The most likely diagnosis in this patient is left-sided congestive heart failure (CHF), a condition in which the heart cannot sufficiently pump blood into the systemic circulation. In left-sided heart failure, the ejection fraction is decreased and left ventricular end-diastolic volume is increased.
CHF is a condition characterized by an inability of the heart to meet the circulatory demands of the body. There are two types of CHF: left-sided and right-sided. Left-sided heart failure arises because the left ventricle is less efficient at pumping blood into the systemic circulation (decreased ejection fraction). This leads to volume accumulation in the left ventricle (increased left ventricular end-diastolic volume), which backs up into the pulmonary circulation. Clinically, this manifests with exertional dyspnea, orthopnea, paroxysmal nocturnal dyspnea, and persistent coughing due to pulmonary edema. Physical examination and auscultation may reveal bibasilar crackles, a diffuse displaced PMI, and an early diastolic gallop (S3 heart sound).
Figure A demonstrates an enlarged heart silhouette (greater than 1/2 the chest diameter). This indicates volume overload due to a decreased ability to pump blood out of the heart into the systemic circulation.
Answer 1: An increased ejection fraction and decreased left ventricular end-diastolic volume would be seen in a state of volume depletion. In these cases, preload will be decreased (decreased left ventricular end-diastolic volume) so the heart will attempt to compensate by increasing contractility and ejection fraction.
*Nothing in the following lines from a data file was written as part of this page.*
- Bcl2 acts causally upstream of or within intracellular calcium ion homeostasis [PMID 7945396]
- Bcl2 acts causally upstream of or within negative regulation of ossification [PMID 9008714]
- Bcl2 acts causally upstream of or within regulation of apoptotic process [PMID 8918887]
- Bcl2 acts causally upstream of or within regulation of gene expression (occurs in myeloid cell; input Sod1) [PMID 12855558]
- Bcl2 acts causally upstream of or within apoptotic process (occurs in thymus; occurs in T cell) [PMID 8372353]
- Bcl2 acts causally upstream of or within reactive oxygen species metabolic process [PMID 10726970]
- Bcl2 acts causally upstream of or within developmental pigmentation [PMID 11709185, PMID 8170972]
- Bcl2 acts causally upstream of or within response to ischemia [PMID 10488913]
- Bcl2 acts causally upstream of or within cellular response to hypoxia [PMID 7595537]
- Bcl2 acts causally upstream of or within response to UV-B [PMID 10200548]
- Bcl2 acts causally upstream of or within obsolete cellular response to organic substance [PMID 12606450]
- Bcl2 acts causally upstream of or within regulation of protein localization [PMID 9950951]
- Bcl2 acts causally upstream of or within glomerulus development (results in development of glomerular tuft) [PMID 8623928]
- Bcl2 acts causally upstream of or within CD8-positive, alpha-beta T cell lineage commitment (occurs in spleen; results in commitment to CD8-positive, alpha-beta T cell) [PMID 8170972]
- Bcl2 acts causally upstream of or within response to gamma radiation (occurs in small intestine) [PMID 10815637]
- Bcl2 acts causally upstream of or within negative regulation of calcium ion transport into cytosol [PMID 15613488]
- Bcl2 acts causally upstream of or within T cell lineage commitment (occurs in spleen; occurs in T cell) [PMID 8788039]
- Bcl2 acts causally upstream of or within post-embryonic development [PMID 10674380, PMID 11709185, PMID 7812968, PMID 8170972, PMID 8755480, PMID 9241272]
- Bcl2 acts causally upstream of or within cell population proliferation (acts on population of neuron) [PMID 10762311]
- Bcl2 acts causally upstream of or within response to xenobiotic stimulus (occurs in embryo) [PMID 9098922]
- Bcl2 acts causally upstream of or within negative regulation of cell migration [PMID 15292044]
- Bcl2 acts causally upstream of or within T cell homeostasis (occurs in lymph node; acts on population of memory T cell) [PMID 17591857]
- Bcl2 acts causally upstream of or within apoptotic process [PMID 8022822, PMID 8949945]
- Bcl2 acts causally upstream of or within endoplasmic reticulum calcium ion homeostasis (occurs in fibroblast) [PMID 15613488]
- Bcl2 acts causally upstream of or within negative regulation of apoptotic signaling pathway [PMID 11546872]
- Bcl2 acts causally upstream of or within regulation of protein stability [PMID 14660795]
- Bcl2 acts causally upstream of or within regulation of gene expression (occurs in myeloid cell; input Cat) [PMID 12855558]
- Bcl2 acts causally upstream of or within apoptotic process (occurs in blood; occurs in lymphocyte) [PMID 8170972]
- Bcl2 acts causally upstream of or within lymphocyte homeostasis (acts on population of B cell) [PMID 11709185]
- Bcl2 acts causally upstream of or within apoptotic process (occurs in B cell; occurs in bone marrow) [PMID 8372353]
- Bcl2 acts causally upstream of or within metanephros development (results in development of cap mesenchyme) [PMID 7840250]
- Bcl2 acts causally upstream of or within response to glucocorticoid [PMID 8313913, PMID 8372353]
- Bcl2 acts causally upstream of or within negative regulation of cell population proliferation [PMID 8663032]
- Bcl2 acts causally upstream of or within response to cytokine (occurs in myeloid cell) [PMID 12855558]
- Bcl2 acts causally upstream of or within positive regulation of skeletal muscle fiber development [PMID 11146504]
- Bcl2 acts causally upstream of or within regulation of programmed cell death [PMID 16672320]
- Bcl2 acts causally upstream of or within pigment granule organization (occurs in melanocyte; occurs in hair follicle) [PMID 8758925]
- Bcl2 acts causally upstream of or within organ growth (occurs in metanephros) [PMID 8623928]
- Bcl2 acts causally upstream of or within regulation of cell cycle (occurs in skin; occurs in epidermal cell) [PMID 10200548]
- Bcl2 acts causally upstream of or within negative regulation of osteoblast proliferation [PMID 10193316]
- Bcl2 acts causally upstream of or within lymphocyte homeostasis (occurs in thymus; acts on population of lymphocyte) [PMID 8170972]
- Bcl2 acts causally upstream of or within positive regulation of cell growth [PMID 8022822]
- Bcl2 acts causally upstream of or within negative regulation of neuron apoptotic process [PMID 7546744, PMID 8625820]
- Bcl2 acts causally upstream of or within negative regulation of neuron apoptotic process (occurs in trigeminal ganglion) [PMID 10762311]
- Bcl2 acts causally upstream of or within response to gamma radiation (occurs in spleen; occurs in T cell) [PMID 8372353]
- Bcl2 acts causally upstream of or within positive regulation of peptidyl-serine phosphorylation [PMID 15613488]
- Bcl2 acts causally upstream of or within positive regulation of catalytic activity [PMID 17382917]
- Bcl2 acts causally upstream of or within peptidyl-serine phosphorylation [PMID 14660795]
- Bcl2 acts causally upstream of or within T cell homeostasis (acts on population of T cell) [PMID 8170972]
- Bcl2 acts causally upstream of or within T cell differentiation [PMID 9215624]
- Bcl2 acts causally upstream of or within apoptotic mitochondrial changes [PMID 14707049]
- Bcl2 acts causally upstream of or within neuron apoptotic process (occurs in cervical ganglion; occurs in neuron) [PMID 7546744]
- Bcl2 acts causally upstream of or within leukocyte homeostasis (occurs in thymus) [PMID 9028316]
- Bcl2 acts causally upstream of or within positive regulation of neuron maturation [PMID 9547242]
- Bcl2 acts causally upstream of or within positive regulation of multicellular organism growth [PMID 11709185]
- Bcl2 acts causally upstream of or within regulation of developmental pigmentation [PMID 15818405]
- Bcl2 acts causally upstream of or within organ growth [PMID 7812968]
- Bcl2 acts causally upstream of or within T cell homeostasis (occurs in spleen; acts on population of memory T cell) [PMID 17591857]
- Bcl2 acts causally upstream of or within lymphoid progenitor cell differentiation (results in acquisition of features of hematopoietic stem cell) [PMID 9028316]
- Bcl2 acts causally upstream of or within ureteric bud development [PMID 8623928]
- Bcl2 acts causally upstream of or within negative regulation of extrinsic apoptotic signaling pathway in absence of ligand [GO_REF:0000008]
- Bcl2 acts causally upstream of or within lymphocyte homeostasis (occurs in spleen; acts on population of lymphocyte) [PMID 8170972]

Answer 2: A preserved ejection fraction and normal compliance are seen in a normal healthy heart. In this patient with exertional dyspnea, orthopnea, and multiple physical exam signs suggestive of heart failure, the ejection fraction would likely be decreased.
Answer 3: A preserved ejection fraction and decreased compliance are seen in diastolic heart failure. This condition arises due to hypertrophic cardiomyopathy and infiltrative myopathies. In these situations, the ejection fraction is preserved but the heart cannot fill completely (decreased compliance).
Answer 5: In this patient with obvious signs of volume overload (pulmonary edema, radiograph, S3 heart sound, and displaced PMI), the left ventricular diastolic volume would be higher, not lower, than normal.
Patients with left-sided CHF often present with exertional dyspnea, orthopnea, and paroxysmal nocturnal dyspnea. Left-sided CHF arises because the heart cannot pump blood effectively into the systemic circulation (decreased ejection fraction) leading to a buildup of volume in the left heart and pulmonary circulation (increased left ventricular end-diastolic volume).